- _Source records_
Pentose and glucuronate interconversions in Thermoplasmatales archaeon BRNA1
Subsystem of Path2Models BMID000000142763, a genome-scale metabolic model of Thermoplasmatales archaeon BRNA1. It holds 2 reactions and 2 genes.
The model assigns no subsystems; reactions are grouped by the KEGG pathway of their KEGG reaction. Arrows are two-way because the pipeline did not curate directions.

- D-xylulose 5-phosphate(2-) <=> D-ribulose 5-phosphate(2-) in the intracellular. D-Ribulose-5-phosphate 3-epimerase (EC 5.1.3.1), encoded by TALC_00519.
- H2O + UDP-D-glucose(2-) + 2 NAD(+) <=> 3 H(+) + 2 NADH(2-) + UDP-alpha-D-glucuronate(3-) in the intracellular. UDP-glucose:NAD+ 6-oxidoreductase (EC 1.1.1.22), encoded by TALC_00095.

- _What to do_
Transcribe every entry exactly as it reads.

- _Exercise solution_
Pentose and glucuronate interconversions in Thermoplasmatales archaeon BRNA1
Subsystem of Path2Models BMID000000142763, a genome-scale metabolic model of Thermoplasmatales archaeon BRNA1. It holds 2 reactions and 2 genes.
The model assigns no subsystems; reactions are grouped by the KEGG pathway of their KEGG reaction. Arrows are two-way because the pipeline did not curate directions.

- D-xylulose 5-phosphate(2-) <=> D-ribulose 5-phosphate(2-) in the intracellular. D-Ribulose-5-phosphate 3-epimerase (EC 5.1.3.1), encoded by TALC_00519.
- H2O + UDP-D-glucose(2-) + 2 NAD(+) <=> 3 H(+) + 2 NADH(2-) + UDP-alpha-D-glucuronate(3-) in the intracellular. UDP-glucose:NAD+ 6-oxidoreductase (EC 1.1.1.22), encoded by TALC_00095.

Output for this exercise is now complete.